**DATA:**
————
Source: Rummagene, which extracts columns of genes from supplementary tables. Genes are given as human symbols even where the study used another organism, and not in the table's order.

Genes (24): ACACA, AMPH, ATAD2, BAZ2B, BIN2, BRD9, BRWD1, CDKL5, DCLRE1A, DCLRE1B, DYRK1A, ELAC1, GFUS, GUCY1B1, GYG1, KAT2B, KLHL2, LACTB2, MAT1A, MCEE, MLYCD, PKMYT1, RASSF3, TP63
Column: d-71-01627.pdf-3-Unnamed_1

Paper: PMC4528798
————
**WORK TO BE COMPLETED:**
What the exercise asks for is the listing above, retyped in full.

**WRITTEN ANSWER:**
Source: Rummagene, which extracts columns of genes from supplementary tables. Genes are given as human symbols even where the study used another organism, and not in the table's order.

Genes (24): ACACA, AMPH, ATAD2, BAZ2B, BIN2, BRD9, BRWD1, CDKL5, DCLRE1A, DCLRE1B, DYRK1A, ELAC1, GFUS, GUCY1B1, GYG1, KAT2B, KLHL2, LACTB2, MAT1A, MCEE, MLYCD, PKMYT1, RASSF3, TP63
Column: d-71-01627.pdf-3-Unnamed_1

Paper: PMC4528798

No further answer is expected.